Work request
Within the records, which lines hold the string "methylbutanoate"? Report each one by copying it.

Supplied information
════════════════════
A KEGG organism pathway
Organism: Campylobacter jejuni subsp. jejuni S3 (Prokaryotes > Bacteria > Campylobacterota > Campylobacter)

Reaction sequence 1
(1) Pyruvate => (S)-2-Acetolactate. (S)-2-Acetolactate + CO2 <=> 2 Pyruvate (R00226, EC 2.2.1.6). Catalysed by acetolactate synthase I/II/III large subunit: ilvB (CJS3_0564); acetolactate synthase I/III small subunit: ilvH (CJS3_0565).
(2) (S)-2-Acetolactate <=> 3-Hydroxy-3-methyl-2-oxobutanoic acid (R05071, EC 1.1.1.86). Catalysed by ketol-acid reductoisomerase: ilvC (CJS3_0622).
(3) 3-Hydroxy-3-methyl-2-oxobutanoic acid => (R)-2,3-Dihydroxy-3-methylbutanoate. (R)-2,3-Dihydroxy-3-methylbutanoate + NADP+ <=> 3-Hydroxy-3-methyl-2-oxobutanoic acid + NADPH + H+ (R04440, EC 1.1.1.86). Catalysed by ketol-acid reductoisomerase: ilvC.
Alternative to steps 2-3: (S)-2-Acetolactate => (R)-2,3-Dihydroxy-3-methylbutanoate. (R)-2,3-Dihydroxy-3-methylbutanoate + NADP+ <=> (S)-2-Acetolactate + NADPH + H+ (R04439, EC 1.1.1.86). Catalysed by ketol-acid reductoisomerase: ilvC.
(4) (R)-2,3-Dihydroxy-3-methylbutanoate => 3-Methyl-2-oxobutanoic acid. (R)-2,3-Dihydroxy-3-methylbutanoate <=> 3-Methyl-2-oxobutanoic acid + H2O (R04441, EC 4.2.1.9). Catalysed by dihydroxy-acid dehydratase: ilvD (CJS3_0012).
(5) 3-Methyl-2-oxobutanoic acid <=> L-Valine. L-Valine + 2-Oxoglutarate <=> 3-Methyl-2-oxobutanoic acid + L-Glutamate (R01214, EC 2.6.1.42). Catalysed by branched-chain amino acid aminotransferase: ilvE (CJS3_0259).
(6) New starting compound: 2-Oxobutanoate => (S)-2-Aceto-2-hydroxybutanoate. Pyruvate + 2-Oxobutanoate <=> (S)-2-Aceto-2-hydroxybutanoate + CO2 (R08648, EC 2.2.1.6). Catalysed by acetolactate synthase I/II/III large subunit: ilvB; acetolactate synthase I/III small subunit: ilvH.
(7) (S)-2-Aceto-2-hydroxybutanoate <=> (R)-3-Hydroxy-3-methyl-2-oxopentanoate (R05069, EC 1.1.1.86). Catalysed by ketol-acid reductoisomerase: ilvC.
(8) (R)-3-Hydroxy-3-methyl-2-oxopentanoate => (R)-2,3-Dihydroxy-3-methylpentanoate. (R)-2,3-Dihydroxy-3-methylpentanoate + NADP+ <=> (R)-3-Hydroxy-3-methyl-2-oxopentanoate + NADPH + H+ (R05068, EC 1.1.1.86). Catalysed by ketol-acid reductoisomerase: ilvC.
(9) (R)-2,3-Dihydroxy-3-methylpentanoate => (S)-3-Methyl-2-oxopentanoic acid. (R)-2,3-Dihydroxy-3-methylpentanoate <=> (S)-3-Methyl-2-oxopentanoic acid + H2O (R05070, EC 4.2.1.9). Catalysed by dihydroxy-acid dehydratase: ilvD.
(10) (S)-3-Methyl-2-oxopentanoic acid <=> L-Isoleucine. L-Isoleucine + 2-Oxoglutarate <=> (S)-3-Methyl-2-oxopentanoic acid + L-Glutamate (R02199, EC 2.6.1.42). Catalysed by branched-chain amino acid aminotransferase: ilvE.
════════════════════
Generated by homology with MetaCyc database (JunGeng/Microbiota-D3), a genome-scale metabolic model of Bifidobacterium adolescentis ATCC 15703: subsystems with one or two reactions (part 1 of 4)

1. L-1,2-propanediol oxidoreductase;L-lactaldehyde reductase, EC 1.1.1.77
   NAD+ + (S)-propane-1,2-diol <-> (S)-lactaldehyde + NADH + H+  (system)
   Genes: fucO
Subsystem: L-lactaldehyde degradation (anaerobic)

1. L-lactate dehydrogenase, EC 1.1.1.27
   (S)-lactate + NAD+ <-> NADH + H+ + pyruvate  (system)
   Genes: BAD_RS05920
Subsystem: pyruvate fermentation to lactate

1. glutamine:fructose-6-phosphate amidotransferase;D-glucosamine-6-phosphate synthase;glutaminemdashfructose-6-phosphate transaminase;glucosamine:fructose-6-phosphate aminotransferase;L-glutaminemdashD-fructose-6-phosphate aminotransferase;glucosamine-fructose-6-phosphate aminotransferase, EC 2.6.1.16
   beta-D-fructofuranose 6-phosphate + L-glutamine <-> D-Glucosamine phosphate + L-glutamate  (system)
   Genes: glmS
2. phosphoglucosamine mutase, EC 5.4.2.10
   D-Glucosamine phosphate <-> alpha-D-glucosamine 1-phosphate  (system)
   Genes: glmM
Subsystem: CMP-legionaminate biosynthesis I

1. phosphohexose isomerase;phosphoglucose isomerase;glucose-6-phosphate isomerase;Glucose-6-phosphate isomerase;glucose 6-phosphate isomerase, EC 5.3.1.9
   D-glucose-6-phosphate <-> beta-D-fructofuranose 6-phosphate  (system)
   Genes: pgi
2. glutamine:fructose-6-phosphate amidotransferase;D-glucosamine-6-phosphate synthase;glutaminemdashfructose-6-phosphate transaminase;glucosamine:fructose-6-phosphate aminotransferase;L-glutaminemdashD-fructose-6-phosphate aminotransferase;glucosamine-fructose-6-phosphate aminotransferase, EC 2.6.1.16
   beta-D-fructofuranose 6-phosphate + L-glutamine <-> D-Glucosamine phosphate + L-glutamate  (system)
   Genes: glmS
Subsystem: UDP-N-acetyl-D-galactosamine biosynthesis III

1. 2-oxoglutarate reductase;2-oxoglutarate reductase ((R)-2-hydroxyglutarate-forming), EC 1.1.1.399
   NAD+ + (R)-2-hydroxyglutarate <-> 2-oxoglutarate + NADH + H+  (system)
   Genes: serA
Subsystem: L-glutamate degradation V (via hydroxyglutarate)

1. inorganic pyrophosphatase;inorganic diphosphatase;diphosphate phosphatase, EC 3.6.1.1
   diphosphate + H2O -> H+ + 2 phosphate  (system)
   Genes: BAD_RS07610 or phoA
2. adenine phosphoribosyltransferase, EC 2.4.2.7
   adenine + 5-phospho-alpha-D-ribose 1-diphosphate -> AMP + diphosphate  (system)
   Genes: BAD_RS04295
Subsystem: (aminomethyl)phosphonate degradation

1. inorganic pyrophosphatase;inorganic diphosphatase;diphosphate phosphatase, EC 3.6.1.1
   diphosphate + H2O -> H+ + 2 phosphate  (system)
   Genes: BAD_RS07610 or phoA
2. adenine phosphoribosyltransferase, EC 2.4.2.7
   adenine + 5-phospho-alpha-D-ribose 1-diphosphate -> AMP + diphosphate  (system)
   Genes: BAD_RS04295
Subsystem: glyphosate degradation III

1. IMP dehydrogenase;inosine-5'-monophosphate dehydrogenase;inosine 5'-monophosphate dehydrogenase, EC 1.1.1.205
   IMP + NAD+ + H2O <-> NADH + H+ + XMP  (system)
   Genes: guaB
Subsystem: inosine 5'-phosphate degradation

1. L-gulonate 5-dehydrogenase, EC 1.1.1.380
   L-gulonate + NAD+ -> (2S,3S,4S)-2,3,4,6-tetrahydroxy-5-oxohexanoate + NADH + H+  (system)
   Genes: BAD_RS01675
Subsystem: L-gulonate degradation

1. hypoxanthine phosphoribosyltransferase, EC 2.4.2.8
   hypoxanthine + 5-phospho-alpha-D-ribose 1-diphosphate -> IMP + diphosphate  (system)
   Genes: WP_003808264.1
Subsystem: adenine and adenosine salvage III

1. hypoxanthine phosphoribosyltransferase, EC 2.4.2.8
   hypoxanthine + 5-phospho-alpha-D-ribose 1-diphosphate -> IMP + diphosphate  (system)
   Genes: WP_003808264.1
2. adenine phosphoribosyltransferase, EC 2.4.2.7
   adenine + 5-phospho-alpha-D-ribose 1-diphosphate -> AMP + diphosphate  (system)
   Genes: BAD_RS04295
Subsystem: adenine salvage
════════════════════
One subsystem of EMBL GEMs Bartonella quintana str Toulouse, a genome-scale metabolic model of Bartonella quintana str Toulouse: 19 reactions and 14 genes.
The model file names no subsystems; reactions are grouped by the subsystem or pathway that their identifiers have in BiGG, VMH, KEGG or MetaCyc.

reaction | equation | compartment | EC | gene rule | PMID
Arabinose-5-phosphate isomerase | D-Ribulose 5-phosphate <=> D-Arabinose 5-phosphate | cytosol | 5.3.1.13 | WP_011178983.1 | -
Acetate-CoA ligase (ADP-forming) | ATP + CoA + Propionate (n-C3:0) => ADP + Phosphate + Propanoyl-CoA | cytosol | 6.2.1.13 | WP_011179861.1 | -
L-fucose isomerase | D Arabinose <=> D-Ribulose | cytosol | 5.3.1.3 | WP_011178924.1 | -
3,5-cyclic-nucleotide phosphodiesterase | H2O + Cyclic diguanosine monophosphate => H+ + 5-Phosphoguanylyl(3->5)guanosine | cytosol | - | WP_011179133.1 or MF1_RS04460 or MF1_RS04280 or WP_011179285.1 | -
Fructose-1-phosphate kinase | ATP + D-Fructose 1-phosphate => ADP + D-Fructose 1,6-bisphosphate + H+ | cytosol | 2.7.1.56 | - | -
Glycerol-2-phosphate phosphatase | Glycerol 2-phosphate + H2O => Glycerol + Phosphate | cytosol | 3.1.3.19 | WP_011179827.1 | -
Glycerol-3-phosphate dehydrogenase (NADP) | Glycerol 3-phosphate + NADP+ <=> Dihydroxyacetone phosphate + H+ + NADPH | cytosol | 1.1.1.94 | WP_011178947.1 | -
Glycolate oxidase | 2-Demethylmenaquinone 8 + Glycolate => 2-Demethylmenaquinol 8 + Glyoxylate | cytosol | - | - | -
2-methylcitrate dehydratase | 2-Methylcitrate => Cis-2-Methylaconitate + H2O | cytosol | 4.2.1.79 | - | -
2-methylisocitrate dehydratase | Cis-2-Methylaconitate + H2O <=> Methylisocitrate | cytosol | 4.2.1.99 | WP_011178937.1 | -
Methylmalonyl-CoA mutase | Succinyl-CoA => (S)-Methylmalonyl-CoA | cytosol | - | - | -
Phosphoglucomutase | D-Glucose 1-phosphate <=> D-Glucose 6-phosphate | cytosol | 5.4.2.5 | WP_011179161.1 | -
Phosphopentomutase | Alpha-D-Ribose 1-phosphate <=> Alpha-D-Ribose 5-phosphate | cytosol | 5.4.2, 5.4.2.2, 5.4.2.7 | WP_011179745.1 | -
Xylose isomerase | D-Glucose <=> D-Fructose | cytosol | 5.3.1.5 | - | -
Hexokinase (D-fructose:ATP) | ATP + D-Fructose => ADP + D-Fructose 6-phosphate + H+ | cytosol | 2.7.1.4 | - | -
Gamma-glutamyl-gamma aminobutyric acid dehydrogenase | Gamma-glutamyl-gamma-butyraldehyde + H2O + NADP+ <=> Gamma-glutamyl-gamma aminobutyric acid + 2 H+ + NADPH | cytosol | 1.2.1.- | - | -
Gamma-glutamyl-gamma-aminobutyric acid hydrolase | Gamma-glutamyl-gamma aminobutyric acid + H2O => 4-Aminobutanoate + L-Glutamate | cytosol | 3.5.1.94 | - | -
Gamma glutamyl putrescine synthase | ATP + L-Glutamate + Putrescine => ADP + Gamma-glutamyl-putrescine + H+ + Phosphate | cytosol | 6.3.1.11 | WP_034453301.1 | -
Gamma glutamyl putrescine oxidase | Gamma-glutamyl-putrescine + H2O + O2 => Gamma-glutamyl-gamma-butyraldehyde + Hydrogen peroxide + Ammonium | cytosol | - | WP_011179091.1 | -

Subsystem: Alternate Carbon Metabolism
════════════════════
Answer box
(3) 3-Hydroxy-3-methyl-2-oxobutanoic acid => (R)-2,3-Dihydroxy-3-methylbutanoate. (R)-2,3-Dihydroxy-3-methylbutanoate + NADP+ <=> 3-Hydroxy-3-methyl-2-oxobutanoic acid + NADPH + H+ (R04440, EC 1.1.1.86). Catalysed by ketol-acid reductoisomerase: ilvC.
Alternative to steps 2-3: (S)-2-Acetolactate => (R)-2,3-Dihydroxy-3-methylbutanoate. (R)-2,3-Dihydroxy-3-methylbutanoate + NADP+ <=> (S)-2-Acetolactate + NADPH + H+ (R04439, EC 1.1.1.86). Catalysed by ketol-acid reductoisomerase: ilvC.
(4) (R)-2,3-Dihydroxy-3-methylbutanoate => 3-Methyl-2-oxobutanoic acid. (R)-2,3-Dihydroxy-3-methylbutanoate <=> 3-Methyl-2-oxobutanoic acid + H2O (R04441, EC 4.2.1.9). Catalysed by dihydroxy-acid dehydratase: ilvD (CJS3_0012).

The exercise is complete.